**What the task asks:** Those lines of the material below that fall between its first line and the line with "Caption: Supporting Data 2", both included, are to be repeated exactly.

**Dataset section:**
______________________________
Column: EC-18-0329-s003.xlsx-PWS_miRNA_validated_targets-Unnamed_46
Caption: Supporting Data 2
Genes (704): ZNF594, SELENON, CFH, PMFBP1, REEP2, MINK1, GLI2, FLNA, SEMA4F, ANKRD18A, INTS9, MAX, RASD2, SCN4B, FURIN, SPOCK2, KLK1, STUM, EDA2R, EVC, HIP1, PTCHD4, HMGXB4, NXT2, CD200, CNKSR1, NFIX, PAK4, SUSD4, TATDN2, ARHGAP39, BCL9L, PROSER3, BSN, ZNF219, TPCN1, TGM2, ESPL1, EFNB3, RND2, BMP1, IGFBP5, ATP2B2, CHST3, SIK3, CHAT, CLIP3, ZC3H7B, XKR7, GRB10, FLOT2, ITGA5, SELENBP1, GIPC3, ARID5A, TMEM266, MLPH, FUT1, LPO, IRF5, ASAP1, MLXIPL, ZBTB39, RARRES2, DBF4, PTCH1, ZFP41, ACSS2, MCRIP1, PPP1R13L, FOXK1, C9orf85, TNFAIP1, LPL, ELL, TMEM52, NECTIN1, ZNF141, PPP1R16B, OLFML2A, JMJD8, ANKRD2, SLAIN2, PLEKHO1, HLA-DOA, XPC, CLEC4F, PRAF2, RBCK1, NPLOC4, SLC1A4, CSTPP1, TNS4, HLA-F, RNF123, RNF38, TPD52L1, CSF3R, SZT2, CREB3L1, WWP1, RPL28, PAX5, GPR156, CALM3, ZNF76, POLR1A, SEC14L5, TMEM63C, IP6K1, GYPE, PROX1, SEPTIN3, NPTXR, MS4A15, PROM2, RAB11FIP3, MDFI, TRPM3, ARAP3, PLA2G2F, ACP2, GRIN2B, CABP7, ROMO1, CDKAL1, TFE3, ATP8B3, BMP8B, CACNA1G, WHRN, CC2D1A, DCLRE1C, STK40, BCL2L13, TMUB2, ERBB2, CNOT12, ZDHHC14, ONECUT2, CLCN5, VPS13B, DES, HEMK1, GPR173, SPOP, FCGR2A, PRXL2B, MAP3K3, SMG7, NGFR, NRXN3, PARVG, SELENOW, CYB561D1, STAT6, CLCC1, SLC35E1, TSHZ2, PPP1R18, NCLN, ARL10, ELAPOR1, DCANP1, GRAMD1B, ZDHHC18, HADHA, SLC24A2, COL20A1, MYO1C, ACOX1, PAPLN, ZSWIM8, CNOT3, CDK16, MARVELD1, GNB1L, SBK1, ATOH8, METTL1, NCMAP, CHCHD5, PRR20E, CAMTA2, ZNF155, CD7, ZNF208, ZFP90, UTP25, MLKL, IL17RA, PLCH2, RAB37, SLC39A3, DRC8, SHROOM4, SUV39H1, PDGFRB, LIN54, SMPD4, ACVR2B, EEFSEC, NALF2, MPZ, CASS4, SRRM3, USF2, PRPF3, ZNF333, DAPK1, BAIAP2, SH3KBP1, SUFU, TBC1D16, RIN1, SEMA4G, TMC7, DUOX2, AKNA, TTL, SLC46A1, ORAI2, SDC3, MUC16, MNT, FBXW8, ZNF445, CCAR1, PBOV1, MPP4, TOM1L2, FBXL19, CHRND, TMEM268, SEPTIN6, HMGCS2, TNFSF8, APCDD1, BRD2, CHDH, PYCR1, USP21, FLNB, B3GAT1, LMF1, LY6E, MOXD1, ZDHHC8, PKP4, MS4A10, NANOS2, VDR, ACTMAP, SLC17A9, PLXNA4, CENPP, MMP14, ERI3, IGDCC4, CNP, CEP85, ABR, MYL6, PTPN23, RGP1, ABHD14B, TSPAN14, CACFD1, SEC16B, NOS1AP, MFNG, SLC23A3, MYO18A, KIRREL1, ABCG5, MGLL, MED15, IRF4, DCDC1, SRRT, ADCY1, WDR73, NCS1, SACK1G, QTGAL, KCNB1, PDLIM7, PLEKHO2, PLVAP, FBXO44, CRTC1, HCFC1, ITPKB, NFAT5, HMGA1, PCCB, PPP1R11, AFAP1, SMARCC2, MYLK, SDHAF2, ATP2A1, PIK3R5, DNHD1, POU2F2, SLC25A44, TMEM54, KLK4, ASIC1, PTK7, FTO, FAM78B, SZRD1, AQP2, PFDN1, PRR20B, NKIRAS2, CD8A, CNNM4, CNOT1, XIRP1, USHBP1, NFIC, C10orf53, SEC24D, PER1, TGFB1I1, PARN, NTRK3, B3GALT5, SYNDIG1L, CPA6, UAP1L1, AGER, PPIF, BCAM, CYP11B1, CEACAM6, RMC1, NUTM2E, KLHL6, NOVA2, GGA3, ABCG4, TRAPPC10, ZKSCAN3, GNG13, DMRTC2, MTREX, ZFYVE26, SLC8A2, ATXN7L2, MOB3A, NTMT1, CPAMD8, CISH, CDK18, ZNF536, CACNG8, GALNT16, LIMD2, SEMA7A, HAP1, SIX3, YAE1, ALX4, ONECUT3, TRMT61A, LRRC75A, MED1, TCF7L1, SKIC2, BBS2, ADAMTS2, BABAM1, PLEC, CDC14A, NRL, RAB6B, CPLANE1, NCKAP1, ARID3B, NOL6, ZNF346, TGIF2, RUFY4, LTA, NPSR1, PTPN21, ACVRL1, ZNF18, C14orf180, DMWD, PGLYRP2, ARHGDIA, PKP2, RAB11FIP5, MAPKBP1, WBP4, ITSN1, CNTFR, FKBP8, SLC35D2, CBX2, HYDIN, ACE, GPR37L1, ADRA1A, WDFY4, SMIM21, JADE2, PHC1, MRPL10, SCYL2, NF2, ACSF3, KCNS1, KBTBD13, ADAMTS10, ATXN7L1, SHMT2, NECTIN2, PTK2, PER2, KRT5, SMAD3, TMEM127, WNK4, ZNF341, FGD3, PPP1R7, REX1BD, TRABD, ILK, TSPAN11, TRARG1, PRCC, SLC7A8, WDR62, MOB3C, RAD9A, PAX7, ZNF608, RIMS4, FAM222B, TMEM178B, SMYD1, DPYSL5, ANKS6, BCAR1, SYNGAP1, EXOC7, KRT85, MCTP2, CHRNA4, RBM28, TCF7L2, ZDHHC22, DACT2, SAP30BP, ST3GAL1, ZBTB16, TJAP1, RBP1, HAL, DBNL, KIAA0930, SPATA32, LMX1B, FBXW11, TMEM86B, KCNN4, PMF1-BGLAP, CDHR5, PRSS21, GRM2, CIMIP2B, KCTD19, SPEN, KCNJ5, PABPN1, FBRS, PNKP, KCNE3, SLC9A8, MEN1, DENND11, BTNL2, ESPN, RIN3, NAGLU, ADCY6, IQSEC2, IRF7, ZNF142, ATXN2, RBM38, CABLES1, NAA60, IQSEC3, ARHGEF2, WTIP, ERGIC1, STARD5, SLC38A12, AGAP2, WRAP53, SACK1A, SLCO2B1, BCAN, ZFAND3, SLC5A5, HDAC5, IFI44, VAMP1, STK36, CNIH2, NAPA, AFF3, SPOCD1, SP1, GPATCH8, LAMTOR4, ARID3C, DENND1C, ADM2, IL6ST, ACAN, VSIR, CELSR2, IL17REL, NBPF11, IGF2BP1, KCNIP3, PACS1, ADAP2, CCDC32, TAF6, RPS6KB2, FAIM2, LYNX1, ENSA, HSPB6, ARRDC2, ZMIZ2, ISG20, CRTC2, TMEM229B, TP53BP1, CUX2, CHRM1, INA, STAC2, ARNT, RAP1GAP2, CIMIP5, LSM2, YY1AP1, RAB43, RELA, KPNA6, TANC2, FCAMR, CPLX2, CPTP, PJA2, ZNF429, TTLL6, XRCC3, MXD4, VPS37D, LRRC75B, SLC12A4, P4HA3, L1CAM, TBL3, HSPG2, TLX1, P4HA2, EME2, SPNS2, SLC35B4, FOXN3, ST6GALNAC6, DRC5, P2RX1, CACNB3, C10orf67, CAMK2G, ZFPM1, WARS1, HAUS5, RMND5B, SDK2, MLXIP, LYSMD4, ACVR1B, ANKRD34A, SLC25A23, DUSP8, TXLNA, KRTAP10-7, NSUN5, TBC1D3B, MGRN1, FCRLA, TNFRSF8, GTPBP1, MLX, SGSM2, PCDHA6, WDR97, BORCS8-MEF2B, CDH24, SREBF1, NFIB, PRR20D, UBR2, RTBDN, TMEM107, CDC42BPG, POU2F1, CLDN19, WDTC1, ATXN2L, COPS3, IL18, EPHA8, TYRO3, RASA4, TTLL3, BCL6, MAP3K9, KIF19, PRX, SORBS1, PRMT5, CEP43, GRIK3, PNMA8B, TIFAB, NCAPD3, PHLDB1, PMM2, NFATC2, MUC5B, MTCL2, PTMS, TSPAN33, SLC45A2, KCNE4, CSNK1G1, CDK17, CD6, SLC43A2, PLPPR2, PFDN6, PML, ZNF410, VPS37C, FBXO41, SSBP1, RNF44, KDM6B, PEX26, KSR2, SCNN1G, SH3BP2, UBR5, L3MBTL1, IL20RA, ELFN2, CEMP1, DRG2, TFCP2L1, CENPT, PARP16, HES6, PSD4, MTMR14, OSBP2, SMPD3, BBC3, RTL4, ADRB3, BTRC, CD300LG, ELAVL4, TINAGL1, SH2B1, KIF6, CFLAR, SCUBE1, USP6NL, SLC6A9, NUCLEOLIN, BOD1L2, EIF4G1, VPS4A, CX3CL1, TET3, LYRM1, ST3GAL2, CCDC38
______________________________
**Your solution:**
Column: EC-18-0329-s003.xlsx-PWS_miRNA_validated_targets-Unnamed_46
Caption: Supporting Data 2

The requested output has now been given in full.